Maybe you could use the following argumentation:
Let $B_R =\{x\in \mathbb{R}^n | ||x||\leq R \}$ be a ball of size $R$. Let $\phi_R\in C_0^\infty(B_R)$ with $\phi_R(0)\not = 0$ be arbitrary. Then from $G(r)=\delta(r)$, we get \begin{align} &\langle \nabla^2 G,\phi_R\rangle_{B_R} = \langle \delta,\phi_R\rangle_{B_R}=\phi_R(0)\\ \Leftrightarrow&\langle \nabla G,\nabla \phi_R\rangle_{B_R}=-\phi_R(0) \quad \quad \quad (*) \end{align} Now $G'=G_1-G_2$ are all three supposed to be solutions and $G_1\not \equiv G_2$. Further note, that $G'\equiv 0$ is not a solution.
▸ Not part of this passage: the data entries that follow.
Organism: Davidia involucrata
Source: MapMan bin assignment (PLAZA 5.0)

Stomatal closure signalling (4):
Dinv09449, Dinv36862, Dinv37477, Dinv38608

MapMan bin: External stimuli response > drought
Identifier: 26.5
Parent terms: is a External stimuli response
Child terms with annotated genes: External stimuli response > drought > stomatal closure signalling (4)
RrC7358_p1 RrC10524_p1 RrC22514_p1 RrC3605_p3 RrC2257_p2 RrC5227_p1 RrC641_p5 RrC581_p3 RrC22614_p1 RrC53970_p1 RrC11628_p1 RrC11248_p1 RrC25_p4 RrC6230_p2 RrC653_p5 RrC4325_p2 RrC13_p6 RrC12742_p1 RrC812_p1 RrC13341_p1 RrC6362_p1 RrC1458_p5 RrC257_p1 RrC37783_p1 RrC24974_p1
RrC10142_p1 RrC1721_p2 RrC990_p1 RrC1719_p1 RrC313_p10 RrC724_p6 RrC4270_p6 RrC13595_p2 RrC13699_p1 RrC1328_p6 RrC16491_p1 RrC18597_p1 RrC1020_p1 RrC4883_p1 RrC18675_p1 RrC2296_p1 RrC233_p2 RrC12835_p1 RrC5920_p1 RrC244_p2 RrC9295_p2 RrC42_p1 RrC389_p2 RrC395_p2 RrC17746_p1
RrC1168_p1 RrC4661_p1 RrC23906_p1 RrC3687_p2 RrC2115_p4 RrC18003_p1 RrC11221_p3 RrC4774_p1 RrC537_p3 RrC8628_p1 RrC511_p7 RrC4488_p1 RrC866_p2 RrC6734_p3 RrC13865_p1 RrC22506_p1 RrC7310_p1 RrC8111_p1 RrC685_p2 RrC316_p7 RrC3581_p3 RrC265_p1 RrC15402_p1 RrC25336_p1 RrC8074_p1
RrC10264_p2 RrC201_p6 RrC1797_p1 RrC530_p5 RrC2365_p2 RrC20250_p1 RrC11149_p1 RrC1372_p2 RrC528_p5 RrC695_p1 RrC2520_p3 RrC823_p3 RrC2442_p1 RrC693_p5 RrC10062_p1 RrC686_p8 RrC5633_p2 RrC14433_p1 RrC14083_p1 RrC867_p3 RrC22894_p1 RrC949_p6 RrC1140_p1 RrC1659_p4 RrC582_p2
RrC2466_p1 RrC10265_p1 RrC12015_p2 RrC54568_p1 RrC23889_p1 RrC19621_p2 RrC21540_p1 RrC3681_p2 RrC192_p7 RrC657_p1 RrC28202_p1 RrC4109_p2 RrC12451_p1 RrC1364_p2 RrC4052_p2 RrC5283_p1 RrC1038_p5 RrC17435_p1 RrC26897_p1 RrC5148_p3 RrC19125_p1 RrC455_p5 RrC1800_p3 RrC2493_p1 RrC14903_p1
RrC7901_p1 RrC7312_p1 RrC11821_p2 RrC1490_p3 RrC1689_p1 RrC769_p6 RrC5318_p2 RrC214_p6 RrC68_p1 RrC310_p3 RrC7603_p1 RrC20234_p1 RrC6855_p2 RrC21580_p1 RrC8866_p1 RrC15924_p1 RrC6379_p2 RrC52381_p1 RrC14292_p3 RrC313_p12 RrC5351_p1 RrC4896_p2 RrC936_p4 RrC16455_p1 RrC2024_p3
RrC451_p9 RrC1951_p1 RrC37_p9 RrC4789_p2 RrC213_p9 RrC1699_p7 RrC84_p1 RrC427_p3 RrC684_p4 RrC1620_p2 RrC5501_p1 RrC13679_p1 RrC1854_p4 RrC1040_p7 RrC249_p2 RrC13010_p1 RrC2395_p4 RrC61838_p1 RrC676_p1 RrC8867_p3 RrC11100_p1 RrC8983_p2 RrC1055_p4 RrC25994_p2 RrC7482_p1
RrC18904_p1 RrC17325_p1 RrC4958_p5 RrC21618_p1 RrC4545_p2 RrC3048_p2 RrC7645_p2 RrC6829_p3 RrC1075_p3 RrC10811_p2 RrC15041_p1 RrC1124_p2 RrC11388_p1 RrC5339_p2 RrC20531_p1 RrC25741_p1 RrC2738_p1 RrC11827_p4 RrC14844_p1 RrC9477_p1 RrC706_p6 RrC4491_p1 RrC3629_p3 RrC10391_p2 RrC944_p5
RrC1049_p1 RrC9734_p2 RrC3643_p1 RrC198_p6 RrC199_p4 RrC8798_p1 RrC1984_p3 RrC2076_p2 RrC3827_p2 RrC11937_p2 RrC5710_p1 RrC620_p2 RrC475_p2 RrC10193_p1 RrC7712_p3 RrC25081_p1 RrC3834_p1 RrC10872_p1 RrC21071_p1 RrC11715_p2 RrC3704_p3 RrC13846_p1 RrC14518_p1 RrC1115_p2 RrC8484_p1
RrC2600_p6 RrC594_p1 RrC3955_p3 RrC3341_p4 RrC1332_p5 RrC84_p7 RrC1364_p5 RrC44227_p1 RrC1_p16 RrC9091_p4 RrC2479_p2 RrC34881_p1 RrC1298_p1 RrC8031_p2 RrC168_p2 RrC7765_p3 RrC8360_p1 RrC1686_p6 RrC508_p2 RrC5510_p3 RrC1879_p3 RrC28478_p1 RrC5319_p3 RrC18189_p1 RrC1233_p9
RrC5740_p2 RrC1390_p2 RrC684_p3 RrC1847_p2 RrC3782_p3 RrC14505_p1 RrC12888_p2 RrC9205_p3 RrC28388_p1 RrC5662_p1 RrC1401_p4 RrC1192_p4 RrC6065_p2 RrC3379_p2 RrC12439_p1 RrC1729_p3 RrC715_p1 RrC7281_p1 RrC40016_p1 RrC4359_p1 RrC4022_p1 RrC11885_p2 RrC565_p7 RrC1412_p2 RrC253_p1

Then $(*)$ is true for $G'$, i.e. \begin{align} &\langle \nabla G',\nabla \phi_R\rangle_{B_R}=-\phi_R(0) \\ \Leftrightarrow& \langle \nabla G_1,\nabla \phi_R\rangle_{B_R} -\langle \nabla G_1,\nabla \phi_R\rangle_{B_R}=-\phi_R(0) \end{align} But since $G_1$ is a solution and $(*)$ has to hold, \begin{align} &\langle \nabla G_2,\nabla \phi_R\rangle_{B_R}=0 \\ \Leftrightarrow & \langle \nabla^2 G_2, \phi_R\rangle_{B_R}=0 \end{align} Since $\phi_R$ was arbitrary, by the fundaental theorem of variational calculus \begin{align} \nabla^2G_2 \equiv 0 \end{align} has to hold. This means, that $G_2$ is linear in $r$ independent of $B_R$. But since $G\rightarrow 0$ for $|r|\rightarrow \infty$ we have $G_2\equiv 0$ which is a contradiction because the solution is not identically zero. $\blacksquare$
EDIT:
1) $C^\infty_0(B_R)$ is the set of all functions that are differentiable of arbitrary order (that's what $\infty$ refers to) and have compact support on the set $B_R$, i.e. for $\phi \in C^\infty_0(B_R)$, we have $\phi(x)=0,\forall x \not \in B_R$
2) First, I assumed $\delta(r)$ is the Dirac delta distribution, which has the property, that $\int f(x)\delta(x)\,dx = f(0)$ which explains the right side of the equation for $(*)$. The notation $\langle f,g \rangle_{B_R}$ simply means the scalar product $\int_{B_R}f(x)g(x)\, dx$. Thus \begin{align} \langle \nabla^2g,\phi \rangle_{B}&=\int_B \nabla^2 g(x)\phi(x)\,dx \\&{}^*=[\nabla g \phi]_{\partial B}-\int_B \nabla g(x)\nabla\phi(x)\,dx \end{align} where we use integration by parts at $*$. The first term $[\nabla g \phi]_{\partial B}=0$ because $\phi(x)=0 \forall x\in \partial B$
2nd EDIT:
Let me give this one last try. I'll keep the fist part, i.e. $\langle \nabla G,\nabla \phi\rangle = -\phi(0)$
Now if $G$ is not a unique solution, then there exists another solution $G'\not \equiv G$. Then $G'=G+H$ with $H\not \equiv 0$. However, $H$ does not have to be a solution. Since $G'$ and $G$ are solutions, we have \begin{align} -\phi(0)&= \langle \nabla G',\nabla \phi\rangle \\ &= \langle \nabla G,\nabla \phi\rangle+ \langle \nabla H,\nabla \phi\rangle \\ &=-\phi(0)+ \langle \nabla H,\nabla \phi\rangle \end{align} So we get \begin{align} \langle \nabla H,\nabla \phi\rangle=0 \end{align} Again with integration by party and the fundamental lemma of variational calculus, $H$ has to be linear in $r$. Assume now $H$ is not zero , i.e. $H\not \equiv 0$. Then $H$ is either constant $\not = 0$ or linear with slope $\not = 0$ Since we know, that $G(r)=0$ for $r\rightarrow \infty$, we know that $G(r)+H(r)=H(r)$ for $r \rightarrow \infty$. But $H(r)\not =0 $ for $r \rightarrow \infty$ since it is either constant $\not = 0$ or linear. But then $G'(r)=G(r)+H(r)\not = 0$ for $r \rightarrow \infty$. Which means that $G'$ can't be a solution. This is a contradiction, so $H\equiv 0$ and thus $G'\equiv G$, thus the solution is unique.